E.g. a statement can be undecidable in Peano arithmetic (a theory) while true in natural numbers (a structure, model of Peano arithmetic), but that just means there is a different structure, different model of Peano arithmetic in which this statement is false.



Discussing Gödel in terms of "truth" immediately brings about deep philosophical discussions about what that actually means in the context of mathematics. If the "true" nature of the (standard model of) arithmetic is unknowable in full, does it even exist?

I like to be pragmatically classical in my mathematical outlook (I don't worry about LEM), but when we come to foundations, I find that we need to be a little bit more careful.

Gödel's original proof (or rather, the slightly modified Gödel-Rosser proof) avoids notions of absolute truth - it says that for any consistent model of arithmetic, there must exist undecidable sentences. These are ultimately purely syntactical considerations.

(I'm not claiming that there is no relation to "truth" at all in this statement, just that things become less precise and more philosophical once that's how we're going to frame things)


These deep philosophical discussions are about absolute "truth" in general, but in logic, the truthness of formula in specific mathematical structure is well-defined through structural induction over the formula, although with non-finite, non-computable steps. Yes, from strict-finitistic point of view even the concept of truth in the standard model of arithmetic could be problematic.


I'm personally not a constructivist or even finitist (mostly for pragmatic reasons), but discussions about Gödel get sidetracked by musings about either of these philosophies so often that I feel it's important to point out that there is an understanding of Gödel's theorems that can be understood and discussed regardless of one's commitment to a particular philosophy of mathematics (well, at least assuming some "reasonable" base).

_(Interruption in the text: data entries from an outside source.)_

Regulon: S15 regulon
Species: Vibrio splendidus LGP32
Database: RegPrecise 3
Biological process: Ribosome biogenesis
Regulator family: RF00114
Regulog: S15 - Vibrionales
Regulator type: RNA regulatory element
Size: 1 genes in 1 operons
Method: comparative genomics reconstruction; positions are relative to the first gene's start codon

Regulated operons:
- rpsO. Element: GCGTAGCGGCTGAAT... at -64 (score 91.4). Genes: rpsO (VS_2479): SSU ribosomal protein S15p (S13e).
A KEGG ortholog group

Functional classification
* KEGG Orthology (KO) > Not Included in Pathway or Brite > Unclassified: metabolism > Enzymes with EC numbers
* Enzymes > 2. Transferases > 2.3  Acyltransferases > 2.3.2  Aminoacyltransferases > 2.3.2.15  this ortholog

The ortholog described above: glutathione gamma-glutamylcysteinyltransferase
KEGG ortholog K05941
EC: 2.3.2.15

Genes in model organisms
* Caenorhabditis elegans (nematode): pcs-1
* Arabidopsis thaliana (thale cress): PCS2, CAD1
* Schizosaccharomyces pombe (fission yeast): pcs2
* Oryza sativa japonica (Japanese rice): 4338799, 4339838

Cross-references
* GO: 0016756

References
* Sauge-Merle S et al. Enhanced toxic metal accumulation in engineered bacterial cells expressing Arabidopsis thaliana phytochelatin synthase. Appl Environ Microbiol 69:490-4 (2003) doi:10.1128/AEM.69.1.490-494.2003
Reaction: diphosphate + sn-3-O-(geranylgeranyl)glycerol 1-phosphate = sn-glycerol 1-phosphate + (2E,6E,10E)-geranylgeranyl diphosphate
Mass and charge balanced.
Compounds:
- diphosphate (MNXM11; chebi:33019), HO7P2, charge -3, SMILES [H]OP(=O)([O-])OP(=O)([O-])[O-]
- sn-3-O-(geranylgeranyl)glycerol 1-phosphate (MNXM731428; chebi:57677), C23H39O6P, charge -2, SMILES CC(C)=CCC/C(C)=C/CC/C(C)=C/CC/C(C)=C/COC[C@H](O)COP(=O)([O-])[O-]
- sn-glycerol 1-phosphate (MNXM727062; chebi:57685), C3H7O6P, charge -2, SMILES O=P([O-])([O-])OC[C@@H](O)CO
- (2E,6E,10E)-geranylgeranyl diphosphate (MNXM728266; chebi:58756), C20H33O7P2, charge -3, SMILES CC(C)=CCC/C(C)=C/CC/C(C)=C/CC/C(C)=C/COP(=O)([O-])OP(=O)([O-])[O-]

The same reaction in each source database:
- BiGG: Diphosphate + (S)-3-O-geranylgeranylglyceryl phosphate = Geranylgeranyl diphosphate C20H33O7P2 + Glycerol 1-phosphate
- KEGG: Geranylgeranyl diphosphate + sn-Glycerol 1-phosphate <=> Diphosphate + 3-(O-Geranylgeranyl)-sn-glycerol 1-phosphate
- MetaCyc: sn-glycerol 1-phosphate + geranylgeranyl diphosphate => sn-3-(O-geranylgeranyl)glycerol 1-phosphate + diphosphate
- Rhea: sn-glycerol 1-phosphate + (2E,6E,10E)-geranylgeranyl diphosphate = sn-3-O-(geranylgeranyl)glycerol 1-phosphate + diphosphate
- ModelSEED: Geranylgeranyl diphosphate + DL-Glyceryl 1-phosphate = PPi + H+ + sn-3-O-(geranylgeranyl)glyceryl 1-phosphate
- ModelSEED: Geranylgeranyl diphosphate + DL-Glyceryl 1-phosphate = PPi + H+ + sn-3-O-(Geranylgeranyl)glycerol 1-phosphate

Names: geranylgeranyl diphosphate:sn-glyceryl phosphate geranylgeranyltransferase; prenyltransferase; (S)-3-O-geranylgeranylglyceryl phosphate synthase; (S)-GGGP synthase; (S)-geranylgeranylglyceryl phosphate synthase; 2.5.1.41-RXN.c; GGGP synthase; GGGPS; geranylgeranyl diphosphate:sn-glycerol-1-phosphate geranylgeranyltransferase; geranylgeranyl-diphosphate:sn-glycerol-1-phosphate geranylgeranyltransferase; geranylgeranyl-transferase; glycerol phosphate geranylgeranyltransferase; phosphoglycerol geranylgeranyltransferase
EC numbers: 2.5.1.41 (phosphoglycerol geranylgeranyltransferase)
Source identifiers: BiGG GGGPS, KEGG R04158, MetaCyc 2.5.1.41-RXN, Rhea 23404, ModelSEED rxn17641, ModelSEED rxn39448
MetaNetX MNXR100116
PdxW regulon
Oceanospirillum sp. MED92, RegPrecise 3

Biological process: Pyridoxine/pyridoxal homeostasis
Effector: Pyridoxal-5-phosphate
Regulator family: GntR/MocR
Regulator locus tag: MED92_15483
Regulog: PdxW - Oceanospirillales/Alteromonadales
Regulator type: Transcription factor
Size: 1 genes in 1 operons
Method: comparative genomics reconstruction; positions are relative to the first gene's start codon

Regulated operons:
Operon pdxO
  Site: AACTGGGCCCAT-(12)-TATTGGATCTTT-(0)-TATAGACCTAAT at -94 (score 12.1)
  pdxO (MED92_15488): Pyridoxamine 5'-phosphate oxidase-related, FMN-binding
Curated chemical-gene interactions, Comparative Toxicogenomics Database
Organism: Homo sapiens

Effects on cell and tissue processes:
- the compound results in increased membrane lipid catabolic process, in Kidney Tubules, Proximal, Cells, Cultured (PMID 12087566)
- the compound results in increased response to oxidative stress, in Blood (PMID 11273875)
- Melatonin inhibits the reaction [the compound results in increased response to oxidative stress], in Blood (PMID 11273875)

Compound: Ferric Oxide, Saccharated (MeSH D000077605)
CTTNBP2NL (Homo sapiens): relations recorded in PhosphoSitePlus

CTTNBP2NL has its phosphorylation controlled by CDK2 [PMID 15302935, 18847512, 19276368, 19651622, 19664995, 20068231 and 16 more].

If you are a finitist, you could interpret Gödel's theorem to mean that infinite systems such as the natural numbers don't actually exist, because they can never be understood in full (I'm not a finitist, so maybe I'm wrong in this conclusion). If you're a classical platonist, they would mean that the "natural numbers" do exist in some platonic realm, but will never fully be captured by human mathematics. If you're a formalist like me, maybe you'd say that it's very useful to pretend that the natural numbers exist, but that strictly speaking we don't really fully understand what they are or should be (but it turns out not to matter all that much).

Either way, a complete theory of the natural numbers doesn't exist.